──────── Records supplied ────────
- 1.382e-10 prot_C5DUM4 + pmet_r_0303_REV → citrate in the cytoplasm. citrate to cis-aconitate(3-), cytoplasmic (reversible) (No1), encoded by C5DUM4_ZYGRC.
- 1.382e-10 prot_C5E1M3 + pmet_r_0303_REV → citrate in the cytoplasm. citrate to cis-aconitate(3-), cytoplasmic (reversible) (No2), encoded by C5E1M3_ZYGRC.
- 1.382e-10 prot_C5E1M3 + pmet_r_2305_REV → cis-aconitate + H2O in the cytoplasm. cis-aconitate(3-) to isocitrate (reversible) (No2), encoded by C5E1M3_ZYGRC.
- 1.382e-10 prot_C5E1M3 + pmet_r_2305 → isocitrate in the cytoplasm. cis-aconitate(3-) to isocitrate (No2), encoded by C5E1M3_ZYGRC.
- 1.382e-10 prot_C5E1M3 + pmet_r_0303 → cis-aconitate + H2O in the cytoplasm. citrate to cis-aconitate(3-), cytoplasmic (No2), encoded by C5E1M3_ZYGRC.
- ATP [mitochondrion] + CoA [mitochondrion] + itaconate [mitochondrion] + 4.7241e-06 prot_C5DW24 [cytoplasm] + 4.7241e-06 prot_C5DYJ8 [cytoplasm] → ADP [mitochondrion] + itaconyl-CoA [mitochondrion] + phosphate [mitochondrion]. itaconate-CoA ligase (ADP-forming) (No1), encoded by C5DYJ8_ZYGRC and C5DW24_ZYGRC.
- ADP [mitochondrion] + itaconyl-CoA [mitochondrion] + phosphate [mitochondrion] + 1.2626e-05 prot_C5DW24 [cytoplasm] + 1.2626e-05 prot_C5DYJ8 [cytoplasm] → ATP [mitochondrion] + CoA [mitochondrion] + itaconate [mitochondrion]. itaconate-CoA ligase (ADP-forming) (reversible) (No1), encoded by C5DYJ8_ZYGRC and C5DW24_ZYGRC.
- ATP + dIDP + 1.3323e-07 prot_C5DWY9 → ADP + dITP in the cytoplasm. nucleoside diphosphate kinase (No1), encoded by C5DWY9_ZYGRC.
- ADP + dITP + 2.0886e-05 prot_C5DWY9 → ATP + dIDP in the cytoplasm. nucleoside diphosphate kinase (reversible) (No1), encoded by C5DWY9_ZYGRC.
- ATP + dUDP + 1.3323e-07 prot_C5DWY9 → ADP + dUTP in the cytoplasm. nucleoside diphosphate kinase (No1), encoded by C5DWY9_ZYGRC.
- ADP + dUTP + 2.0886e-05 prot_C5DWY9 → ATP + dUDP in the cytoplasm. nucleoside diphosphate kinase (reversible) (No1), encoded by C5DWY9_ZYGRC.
────────
- Work order -
Once the line that contains "- ATP [mitochondrion]" is found, please give it again exactly, along with each line that comes after it, through the last line of the entries.

- Output of the task -
- ATP [mitochondrion] + CoA [mitochondrion] + itaconate [mitochondrion] + 4.7241e-06 prot_C5DW24 [cytoplasm] + 4.7241e-06 prot_C5DYJ8 [cytoplasm] → ADP [mitochondrion] + itaconyl-CoA [mitochondrion] + phosphate [mitochondrion]. itaconate-CoA ligase (ADP-forming) (No1), encoded by C5DYJ8_ZYGRC and C5DW24_ZYGRC.
- ADP [mitochondrion] + itaconyl-CoA [mitochondrion] + phosphate [mitochondrion] + 1.2626e-05 prot_C5DW24 [cytoplasm] + 1.2626e-05 prot_C5DYJ8 [cytoplasm] → ATP [mitochondrion] + CoA [mitochondrion] + itaconate [mitochondrion]. itaconate-CoA ligase (ADP-forming) (reversible) (No1), encoded by C5DYJ8_ZYGRC and C5DW24_ZYGRC.
- ATP + dIDP + 1.3323e-07 prot_C5DWY9 → ADP + dITP in the cytoplasm. nucleoside diphosphate kinase (No1), encoded by C5DWY9_ZYGRC.
- ADP + dITP + 2.0886e-05 prot_C5DWY9 → ATP + dIDP in the cytoplasm. nucleoside diphosphate kinase (reversible) (No1), encoded by C5DWY9_ZYGRC.
- ATP + dUDP + 1.3323e-07 prot_C5DWY9 → ADP + dUTP in the cytoplasm. nucleoside diphosphate kinase (No1), encoded by C5DWY9_ZYGRC.
- ADP + dUTP + 2.0886e-05 prot_C5DWY9 → ATP + dUDP in the cytoplasm. nucleoside diphosphate kinase (reversible) (No1), encoded by C5DWY9_ZYGRC.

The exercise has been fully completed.